The data Block Start

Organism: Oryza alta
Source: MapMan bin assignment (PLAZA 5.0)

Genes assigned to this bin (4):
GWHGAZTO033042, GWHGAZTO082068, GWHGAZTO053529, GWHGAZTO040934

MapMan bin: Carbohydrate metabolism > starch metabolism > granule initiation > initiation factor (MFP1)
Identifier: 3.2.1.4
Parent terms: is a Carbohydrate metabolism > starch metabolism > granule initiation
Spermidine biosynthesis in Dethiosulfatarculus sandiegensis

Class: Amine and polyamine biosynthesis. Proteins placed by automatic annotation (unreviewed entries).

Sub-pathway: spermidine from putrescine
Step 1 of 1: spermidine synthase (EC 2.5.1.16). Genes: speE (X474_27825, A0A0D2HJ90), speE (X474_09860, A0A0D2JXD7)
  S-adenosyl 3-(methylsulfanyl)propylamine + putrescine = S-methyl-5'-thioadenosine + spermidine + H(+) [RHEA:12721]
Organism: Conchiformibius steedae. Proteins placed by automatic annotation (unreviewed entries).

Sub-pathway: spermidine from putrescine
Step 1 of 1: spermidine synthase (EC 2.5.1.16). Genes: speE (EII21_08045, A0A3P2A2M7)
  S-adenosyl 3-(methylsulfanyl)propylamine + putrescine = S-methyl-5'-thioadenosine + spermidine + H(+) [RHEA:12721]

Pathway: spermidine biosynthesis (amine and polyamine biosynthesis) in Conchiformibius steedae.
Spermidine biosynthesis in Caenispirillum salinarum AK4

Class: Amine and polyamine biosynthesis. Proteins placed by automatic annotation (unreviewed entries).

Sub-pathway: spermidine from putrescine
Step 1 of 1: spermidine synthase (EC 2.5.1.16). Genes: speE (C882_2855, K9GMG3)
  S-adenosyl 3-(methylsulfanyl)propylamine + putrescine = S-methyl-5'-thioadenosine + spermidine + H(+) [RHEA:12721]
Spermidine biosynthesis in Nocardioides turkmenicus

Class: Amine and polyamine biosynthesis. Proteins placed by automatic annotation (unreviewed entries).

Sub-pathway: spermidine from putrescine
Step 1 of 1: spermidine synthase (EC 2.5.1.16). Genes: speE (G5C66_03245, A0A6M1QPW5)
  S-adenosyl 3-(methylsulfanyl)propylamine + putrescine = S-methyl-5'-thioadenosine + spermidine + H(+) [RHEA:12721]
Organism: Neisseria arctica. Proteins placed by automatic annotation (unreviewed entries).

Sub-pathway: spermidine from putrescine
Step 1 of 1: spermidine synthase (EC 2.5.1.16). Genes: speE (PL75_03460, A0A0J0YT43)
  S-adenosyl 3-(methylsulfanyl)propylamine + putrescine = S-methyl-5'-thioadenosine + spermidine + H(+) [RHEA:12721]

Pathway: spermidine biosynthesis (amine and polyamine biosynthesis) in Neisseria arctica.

The data Block End

#### Exercise objective
All entries above are to be reproduced exactly.

#### Task answer
Organism: Oryza alta
Source: MapMan bin assignment (PLAZA 5.0)

Genes assigned to this bin (4):
GWHGAZTO033042, GWHGAZTO082068, GWHGAZTO053529, GWHGAZTO040934

MapMan bin: Carbohydrate metabolism > starch metabolism > granule initiation > initiation factor (MFP1)
Identifier: 3.2.1.4
Parent terms: is a Carbohydrate metabolism > starch metabolism > granule initiation
Spermidine biosynthesis in Dethiosulfatarculus sandiegensis

Class: Amine and polyamine biosynthesis. Proteins placed by automatic annotation (unreviewed entries).

Sub-pathway: spermidine from putrescine
Step 1 of 1: spermidine synthase (EC 2.5.1.16). Genes: speE (X474_27825, A0A0D2HJ90), speE (X474_09860, A0A0D2JXD7)
  S-adenosyl 3-(methylsulfanyl)propylamine + putrescine = S-methyl-5'-thioadenosine + spermidine + H(+) [RHEA:12721]
Organism: Conchiformibius steedae. Proteins placed by automatic annotation (unreviewed entries).

Sub-pathway: spermidine from putrescine
Step 1 of 1: spermidine synthase (EC 2.5.1.16). Genes: speE (EII21_08045, A0A3P2A2M7)
  S-adenosyl 3-(methylsulfanyl)propylamine + putrescine = S-methyl-5'-thioadenosine + spermidine + H(+) [RHEA:12721]

Pathway: spermidine biosynthesis (amine and polyamine biosynthesis) in Conchiformibius steedae.
Spermidine biosynthesis in Caenispirillum salinarum AK4

Class: Amine and polyamine biosynthesis. Proteins placed by automatic annotation (unreviewed entries).

Sub-pathway: spermidine from putrescine
Step 1 of 1: spermidine synthase (EC 2.5.1.16). Genes: speE (C882_2855, K9GMG3)
  S-adenosyl 3-(methylsulfanyl)propylamine + putrescine = S-methyl-5'-thioadenosine + spermidine + H(+) [RHEA:12721]
Spermidine biosynthesis in Nocardioides turkmenicus

Class: Amine and polyamine biosynthesis. Proteins placed by automatic annotation (unreviewed entries).

Sub-pathway: spermidine from putrescine
Step 1 of 1: spermidine synthase (EC 2.5.1.16). Genes: speE (G5C66_03245, A0A6M1QPW5)
  S-adenosyl 3-(methylsulfanyl)propylamine + putrescine = S-methyl-5'-thioadenosine + spermidine + H(+) [RHEA:12721]
Organism: Neisseria arctica. Proteins placed by automatic annotation (unreviewed entries).

Sub-pathway: spermidine from putrescine
Step 1 of 1: spermidine synthase (EC 2.5.1.16). Genes: speE (PL75_03460, A0A0J0YT43)
  S-adenosyl 3-(methylsulfanyl)propylamine + putrescine = S-methyl-5'-thioadenosine + spermidine + H(+) [RHEA:12721]

Pathway: spermidine biosynthesis (amine and polyamine biosynthesis) in Neisseria arctica.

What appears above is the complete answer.